La première critique de Schapiro porte sur l'affirmation de Freud selon laquelle le thème iconographique de la Sainte Anne trinitaire aurait été très rare à l'époque de Léonard de Vinci[209] : au contraire, rétorque-t-il, il s'agissait d'un thème alors très couramment représenté en sculpture comme en peinture[210],[211].

 
Reprise du schéma proposé par Freud du « vautour » dont la queue touche la bouche de l'enfant.

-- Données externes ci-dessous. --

Organism: Homo sapiens
Source: Harmonizome dataset COSMIC Cell Line Gene Mutation Profiles
Set type: cell line
Association: gene-cell line associations by mutation of gene in cell line
Measurement: gene mutation by data aggregation

Genes (456):
PASD1, OR2L1P, SERPINI2, DPYD, SRPK3, LILRB4, ANKRD24, FCRL5, DGKD, RUBCN, CTSB, RBM12, SCUBE3, KATNIP, TJP2, SGCE, VWA3B, ENTPD6, MRPS5, SLC4A9, SNX9, POMT1, DNAH11, SLC12A3, KMT2C,
CAMTA2, ZNF790, DNAH9, DOCK2, PNPLA8, FLG, VWA3A, CYP3A7, CCDC40, IQGAP1, ZNF461, ZDBF2, CSMD2, ADGRG3, TXNRD3, HCN4, BIN1, PITRM1, CNTN6, VAC14, COL17A1, RBM18, CNOT4, DHX9, ASXL1,
EFEMP1, TMC5, HYDIN, ADGRA1, RHPN2, CATSPER3, TSC22D1, CHRNA9, DGKB, FNIP1, H3C2, NCKAP5L, ACKR3, ATP13A5, AHRR, TMEM54, BCLAF1, EHD3, PCDHA4, SMG7, MYO15A, IDI1, BCL2, BRSK2, SERPINB9,
PHIP, MEGF8, ZFHX4, GPR137B, ZNF252P, RMDN3, CIAO3, SULT1C2, SNRNP200, WDFY3, GNAI2, PCDHGB1, ZNF106, ZFYVE26, SIDT2, SLC46A3, PRRC2A, PCM1, TMCO4, OR4C5, SACK1B, ZMYM2, GRM7, ANKRD30A, DTNBP1,
PDIA2, FBXL7, ID2, ADAMTS8, CD70, PCSK5, LRRC18, DAGLA, CD163L1, CNTNAP5, USP43, ATP10D, PRKAA2, CATSPERB, TMEFF2, PPFIA1, ZNF492, ZNF449, OR5D13, ANKRD50, SLC7A1, PSMC3IP, TRIM4, CRYBB1, WDR47,
HEXA, VPS18, DMKN, OR52B6, NUDCD1, LAMB2, DLK2, BDH2, FOXRED2, WDFY4, SAGE1, DIO2, DYNC1I1, HMGCS2, GSE1, AGMO, GGCX, LYPD2, CDC40, KIFC1, MYO18B, TMEM64, SBF2, TTC28, CNTLN,
PTEN, ARL13B, TMEM127, TRIM63, AMOT, PELP1, USP22, ZIM2, PLIN4, GREB1L, UGT2B10, WDR17, ADAMTSL2, MBTPS2, RYK, FCN1, HIF1A, TRIOBP, ACE, DNAH1, CCDC88C, USP9Y, ARHGAP4, THBS4, ATL2,
SLC35B2, EZH2, CNTNAP4, SEZ6L, ITPKA, STXBP5, MROH2B, BRD7, USP17L2, DPP4, SLC44A1, RGPD4, ARID5A, THSD7B, PCDH20, LRP12, NANP, MAP3K4, GRM6, WFS1, THEMIS, NISCH, METTL15, SACS, WTAP,
LRRC52, TRMT6, SLIT3, SUSD2, ADAMTS2, SARS1, MAGED1, MCUB, MYBPC3, VPS41, OR8B8, TAGAP, CYP1A2, ALDH1L2, WNK1, CNPPD1, P4HA2, PREX2, HOXB2, DENND2D, HLTF, PDPR, DCAF4L2, VIM, RPN1,
JARID2, EPM2A, GDAP2, SERPINB8, SDK1, GLI2, WDR36, CFAP91, FRG2C, MYO7B, MBD5, KRTAP9-1, PAPOLB, ZC3H15, CCDC82, ZFHX2, KANSL3, GPRASP1, SLC7A14, ZNF560, NHS, LAMA2, ABCA13, RAE1, KLF10,
CDH10, RAPGEF6, UNC80, H2AC11, FXR2, ZNF44, PHF21A, COL22A1, OR1S2, PGM3, AHNAK2, SLC2A12, ST8SIA6, KLHL36, KIAA1210, L3MBTL2, HOXD3, SIPA1L2, ATP11C, MTARC1, TATDN3, DGCR8, WEE1, ZNF696, CHI3L1,
EDAR, DRC8, STAB2, PCDHGA10, NCAN, RRBP1, CRIM1, ZNF367, AGT, RNF123, SH3GLB1, CLPTM1L, VWA1, IL7R, SOWAHB, DRD4, CYP4V2, OR10J3, ZNF429, CENPF, ARAP1, LRRN3, SAMD9, PCDHB4, CEP120,
TMEM63A, PEX5L, PKD1L3, TMEM71, ERC1, AKAP9, CEP68, KCTD3, PEG3, CCAR1, MSI1, MBL2, EP300, ACSM3, PIGK, NOS1, WDR44, EVL, OBSCN, JADE1, PJA1, AK9, DDX3Y, TRPM4, MDC1,
NSUN5P2, MAML3, KIAA1549, FMO5, MIA3, LAMC3, NFYC, DDX20, AXDND1, BRSK1, CLXN, ZBTB40, NT5C1B, DNAJC11, TECRL, FMN2, PTPRS, UBASH3B, FUBP1, USP29, ENTPD3, XPNPEP1, CEACAM16, PLA1A, HRH3,
PDZD2, ITIH5, TMEM41B, RXFP1, PIEZO1, RIF1, RNF150, TNS2, MYO9B, KLHL38, ITGB6, FGD4, CHRM3, ZNF257, DOCK1, ABCF3, ZC3H6, UHRF1, GRIA2, UACA, SCMH1, MUC2, SEMA6D, ANK2, TLR10,
PRDM6, TNIP3, PLEKHH2, PLAAT3, TXK, FAT1, TBCD, CD81, SH3RF3, F11, CPEB2, GAPDH, RELB, SDHA, FCGBP, DLC1, PRKCB, RPL22, CELSR1, POLQ, TRANK1, KCNN2, ST18, TP53, RIC8B,
TRRAP, CDS1, CEP250, RASSF6, RNF157, PON2, CTNNA2, KRTAP10-8, ANKIB1, TCTN1, NPY1R, TXNL4B, CUBN, FBN1, FSTL5, ARID1B, SNAPC1, ZNF19, DMAP1, CYP2C19, KATNA1, N4BP2, DNAH14, FMO6P, DCUN1D2,
OSBPL5, SYCP2, H2AC14, KCNQ3, PARP10, EGFR, TMTC1, ZNF296, SLC23A1, EIF2AK4, UBR4, NUAK1, IL31RA, SCGB1D2, OR6B1, ZNF804B, ASPM, MAP10, KRTAP5-2, OSBPL3, RGS6, H1-4, CFAP74, ARHGAP17, ADAM2,
H3C4, MUC16, INPP4B, PLXNB2, DBX2, MFSD2B

Set: RL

Freud tire le titre de son exposé de l'analyse qu'il fait de l'unique souvenir d'enfance décrit par le peintre dans ses notes : un « vautour » lui aurait caressé la bouche avec sa queue alors qu'il se trouvait dans son berceau[N 15], ce qui signifierait un fantasme de fellation relevant d'un fantasme homosexuel passif[206],[N 16]. Dans la deuxième édition de son essai, Freud appuie sa thèse sur la découverte en 1913, par son élève Oskar Pfister, de ce qu'il nomme une « image-devinette » située sur le tableau du Louvre[216],[208] : « Dans les vêtements de Marie, singulièrement enroulés et difficiles à saisir, [Oscar Pfister] a décelé les contours du vautour et il y fait allusion comme à une image-devinette inconsciente. Sur le tableau, qui représente la mère de l'artiste, se voit en effet très clairement le vautour […]. On voit la tête du vautour, si caractéristique, le cou, l’arc aigu de l’attache du tronc, tout cela dans le manteau bleu qui, s'enroulant sur la hanche de la femme au premier plan, s’étend ensuite dans la direction de son genou droit. […] Si nous suivons le manteau, qui se détache si nettement sur ce qui l’entoure, depuis le milieu de l’aile, nous remarquons que d’une part, il descend jusqu’au pied de la femme, de l’autre au contraire remonte vers son épaule et vers l'enfant. La première partie représenterait à peu près l'aile et la queue normale du vautour, la seconde, un ventre en pointe et une queue d’oiseau éployée, surtout si l’on tient compte des lignes en forme de rayons, semblables par leurs contours à des plumes. Le bout, à droite, de cette queue est dirigé vers la bouche de l’enfant, c’est-à-dire de Léonard, exactement comme dans son prophétique rêve d’enfance »[217].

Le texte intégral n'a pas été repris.